Lines outside the range are not wanted. Give again exactly the lines between the line holding "TOP2A, TRPA1, TTF2" and the line holding "Column: 13073_2020_759_MOESM6_ESM.xlsx-Sheet1-Unnamed_4", inclusive, from the listing below.
EXERCISE MATERIAL START
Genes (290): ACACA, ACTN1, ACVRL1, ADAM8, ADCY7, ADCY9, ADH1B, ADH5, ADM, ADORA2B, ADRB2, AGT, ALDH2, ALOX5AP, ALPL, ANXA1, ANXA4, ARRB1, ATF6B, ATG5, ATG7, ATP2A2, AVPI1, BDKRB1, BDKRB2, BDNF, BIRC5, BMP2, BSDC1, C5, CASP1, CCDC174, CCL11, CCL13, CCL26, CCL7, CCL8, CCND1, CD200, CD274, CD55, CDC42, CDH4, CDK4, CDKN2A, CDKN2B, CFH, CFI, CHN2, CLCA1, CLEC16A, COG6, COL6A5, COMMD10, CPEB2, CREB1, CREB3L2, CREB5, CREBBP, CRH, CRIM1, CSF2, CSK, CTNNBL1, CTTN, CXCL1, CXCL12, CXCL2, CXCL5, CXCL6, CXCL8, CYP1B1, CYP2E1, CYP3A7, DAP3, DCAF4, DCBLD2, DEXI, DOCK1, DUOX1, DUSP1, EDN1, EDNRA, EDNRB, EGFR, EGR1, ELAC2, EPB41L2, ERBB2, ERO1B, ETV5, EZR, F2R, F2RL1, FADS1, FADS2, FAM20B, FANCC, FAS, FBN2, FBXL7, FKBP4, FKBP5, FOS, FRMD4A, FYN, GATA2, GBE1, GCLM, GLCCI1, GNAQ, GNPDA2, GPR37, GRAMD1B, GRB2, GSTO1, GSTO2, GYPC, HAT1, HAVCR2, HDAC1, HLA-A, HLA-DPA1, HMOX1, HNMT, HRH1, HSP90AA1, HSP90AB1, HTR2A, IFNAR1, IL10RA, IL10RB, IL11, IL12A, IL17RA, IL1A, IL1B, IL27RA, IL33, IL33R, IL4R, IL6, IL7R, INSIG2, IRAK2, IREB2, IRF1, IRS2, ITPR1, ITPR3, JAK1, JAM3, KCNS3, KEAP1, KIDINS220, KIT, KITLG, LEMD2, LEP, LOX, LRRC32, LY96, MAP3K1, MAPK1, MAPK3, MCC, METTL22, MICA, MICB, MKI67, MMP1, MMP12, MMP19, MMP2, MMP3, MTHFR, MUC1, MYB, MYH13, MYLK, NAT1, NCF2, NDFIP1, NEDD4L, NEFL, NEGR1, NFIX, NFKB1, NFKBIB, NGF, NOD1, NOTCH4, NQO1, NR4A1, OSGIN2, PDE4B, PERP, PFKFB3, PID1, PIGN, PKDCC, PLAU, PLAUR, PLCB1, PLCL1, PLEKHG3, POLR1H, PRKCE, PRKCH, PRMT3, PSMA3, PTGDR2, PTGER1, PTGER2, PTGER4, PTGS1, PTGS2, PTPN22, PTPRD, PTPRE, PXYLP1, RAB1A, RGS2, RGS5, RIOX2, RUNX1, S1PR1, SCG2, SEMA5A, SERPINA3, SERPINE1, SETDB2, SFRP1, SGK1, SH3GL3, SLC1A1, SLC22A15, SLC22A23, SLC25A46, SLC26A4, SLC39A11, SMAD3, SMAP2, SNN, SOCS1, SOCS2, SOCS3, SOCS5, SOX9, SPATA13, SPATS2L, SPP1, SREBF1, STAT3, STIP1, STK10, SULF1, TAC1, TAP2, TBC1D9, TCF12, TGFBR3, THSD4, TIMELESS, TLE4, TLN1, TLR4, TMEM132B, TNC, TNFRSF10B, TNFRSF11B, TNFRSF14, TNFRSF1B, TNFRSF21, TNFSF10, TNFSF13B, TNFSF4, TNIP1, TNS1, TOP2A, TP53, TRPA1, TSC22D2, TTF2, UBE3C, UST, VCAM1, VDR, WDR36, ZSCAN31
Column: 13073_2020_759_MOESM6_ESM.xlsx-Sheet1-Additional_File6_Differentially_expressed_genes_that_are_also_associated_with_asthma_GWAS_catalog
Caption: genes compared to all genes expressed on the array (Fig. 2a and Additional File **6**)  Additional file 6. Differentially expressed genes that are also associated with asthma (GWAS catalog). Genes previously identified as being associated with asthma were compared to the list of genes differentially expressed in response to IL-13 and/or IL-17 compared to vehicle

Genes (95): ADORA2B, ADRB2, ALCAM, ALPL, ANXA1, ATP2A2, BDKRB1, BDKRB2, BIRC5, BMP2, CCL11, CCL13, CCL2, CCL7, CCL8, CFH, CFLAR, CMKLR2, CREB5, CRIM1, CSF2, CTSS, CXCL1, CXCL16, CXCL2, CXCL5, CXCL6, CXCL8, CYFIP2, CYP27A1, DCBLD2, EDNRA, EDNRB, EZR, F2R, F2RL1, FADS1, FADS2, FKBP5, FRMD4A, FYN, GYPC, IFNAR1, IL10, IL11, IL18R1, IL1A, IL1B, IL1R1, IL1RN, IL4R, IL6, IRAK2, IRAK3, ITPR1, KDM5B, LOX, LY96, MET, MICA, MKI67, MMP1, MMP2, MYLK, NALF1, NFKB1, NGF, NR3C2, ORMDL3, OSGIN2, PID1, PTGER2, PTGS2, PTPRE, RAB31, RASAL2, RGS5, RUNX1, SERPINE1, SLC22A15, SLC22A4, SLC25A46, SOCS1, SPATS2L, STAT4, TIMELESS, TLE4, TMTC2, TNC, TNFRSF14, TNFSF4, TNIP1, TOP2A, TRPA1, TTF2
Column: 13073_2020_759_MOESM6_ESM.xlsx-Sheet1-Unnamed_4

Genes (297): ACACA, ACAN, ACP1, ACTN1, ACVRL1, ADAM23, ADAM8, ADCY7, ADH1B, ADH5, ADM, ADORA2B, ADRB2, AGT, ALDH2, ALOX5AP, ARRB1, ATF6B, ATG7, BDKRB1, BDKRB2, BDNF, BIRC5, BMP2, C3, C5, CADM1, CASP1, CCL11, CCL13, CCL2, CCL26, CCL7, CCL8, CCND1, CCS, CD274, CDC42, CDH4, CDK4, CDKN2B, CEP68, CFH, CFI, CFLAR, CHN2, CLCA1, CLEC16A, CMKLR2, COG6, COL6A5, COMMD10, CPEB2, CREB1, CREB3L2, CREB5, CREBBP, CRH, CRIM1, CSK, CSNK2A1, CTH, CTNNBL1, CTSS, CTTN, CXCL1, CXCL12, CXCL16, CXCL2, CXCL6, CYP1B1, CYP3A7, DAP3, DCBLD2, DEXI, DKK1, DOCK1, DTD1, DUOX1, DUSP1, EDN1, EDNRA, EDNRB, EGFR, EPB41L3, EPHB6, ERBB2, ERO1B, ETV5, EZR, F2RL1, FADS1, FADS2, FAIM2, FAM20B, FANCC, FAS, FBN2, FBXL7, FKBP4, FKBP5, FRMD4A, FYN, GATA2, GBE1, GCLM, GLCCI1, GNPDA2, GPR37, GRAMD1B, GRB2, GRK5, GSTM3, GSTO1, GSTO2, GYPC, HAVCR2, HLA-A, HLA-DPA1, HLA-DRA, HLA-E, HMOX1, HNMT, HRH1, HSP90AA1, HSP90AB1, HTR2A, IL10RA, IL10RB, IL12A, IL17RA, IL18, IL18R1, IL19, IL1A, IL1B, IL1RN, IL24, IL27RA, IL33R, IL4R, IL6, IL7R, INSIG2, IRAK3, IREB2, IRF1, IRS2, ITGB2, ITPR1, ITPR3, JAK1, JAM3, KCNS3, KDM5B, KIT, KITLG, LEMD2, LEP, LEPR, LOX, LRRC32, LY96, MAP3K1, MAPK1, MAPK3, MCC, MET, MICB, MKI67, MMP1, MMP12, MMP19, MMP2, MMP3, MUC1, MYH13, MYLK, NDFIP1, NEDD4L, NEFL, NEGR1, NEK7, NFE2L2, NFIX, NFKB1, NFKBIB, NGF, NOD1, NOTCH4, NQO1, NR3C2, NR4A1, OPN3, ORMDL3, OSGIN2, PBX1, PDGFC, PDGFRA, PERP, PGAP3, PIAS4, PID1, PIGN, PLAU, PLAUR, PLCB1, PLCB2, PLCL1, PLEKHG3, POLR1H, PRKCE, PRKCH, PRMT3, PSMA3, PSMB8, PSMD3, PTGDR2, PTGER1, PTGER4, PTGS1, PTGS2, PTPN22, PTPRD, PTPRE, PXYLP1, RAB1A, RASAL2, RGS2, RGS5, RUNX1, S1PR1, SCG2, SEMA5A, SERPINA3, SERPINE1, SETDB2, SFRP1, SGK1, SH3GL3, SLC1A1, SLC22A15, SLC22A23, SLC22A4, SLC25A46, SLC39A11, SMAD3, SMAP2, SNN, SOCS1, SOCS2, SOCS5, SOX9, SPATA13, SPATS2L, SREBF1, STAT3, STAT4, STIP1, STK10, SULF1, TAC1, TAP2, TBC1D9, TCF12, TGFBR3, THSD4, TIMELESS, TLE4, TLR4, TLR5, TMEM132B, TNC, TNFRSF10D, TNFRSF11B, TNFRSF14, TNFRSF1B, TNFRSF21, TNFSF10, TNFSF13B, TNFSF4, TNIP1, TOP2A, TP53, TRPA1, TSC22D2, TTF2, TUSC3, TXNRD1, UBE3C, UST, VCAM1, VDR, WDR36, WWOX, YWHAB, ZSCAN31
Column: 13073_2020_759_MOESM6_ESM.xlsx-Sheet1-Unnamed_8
EXERCISE MATERIAL END
▸ **WORKED SOLUTION**:
Genes (95): ADORA2B, ADRB2, ALCAM, ALPL, ANXA1, ATP2A2, BDKRB1, BDKRB2, BIRC5, BMP2, CCL11, CCL13, CCL2, CCL7, CCL8, CFH, CFLAR, CMKLR2, CREB5, CRIM1, CSF2, CTSS, CXCL1, CXCL16, CXCL2, CXCL5, CXCL6, CXCL8, CYFIP2, CYP27A1, DCBLD2, EDNRA, EDNRB, EZR, F2R, F2RL1, FADS1, FADS2, FKBP5, FRMD4A, FYN, GYPC, IFNAR1, IL10, IL11, IL18R1, IL1A, IL1B, IL1R1, IL1RN, IL4R, IL6, IRAK2, IRAK3, ITPR1, KDM5B, LOX, LY96, MET, MICA, MKI67, MMP1, MMP2, MYLK, NALF1, NFKB1, NGF, NR3C2, ORMDL3, OSGIN2, PID1, PTGER2, PTGS2, PTPRE, RAB31, RASAL2, RGS5, RUNX1, SERPINE1, SLC22A15, SLC22A4, SLC25A46, SOCS1, SPATS2L, STAT4, TIMELESS, TLE4, TMTC2, TNC, TNFRSF14, TNFSF4, TNIP1, TOP2A, TRPA1, TTF2
Column: 13073_2020_759_MOESM6_ESM.xlsx-Sheet1-Unnamed_4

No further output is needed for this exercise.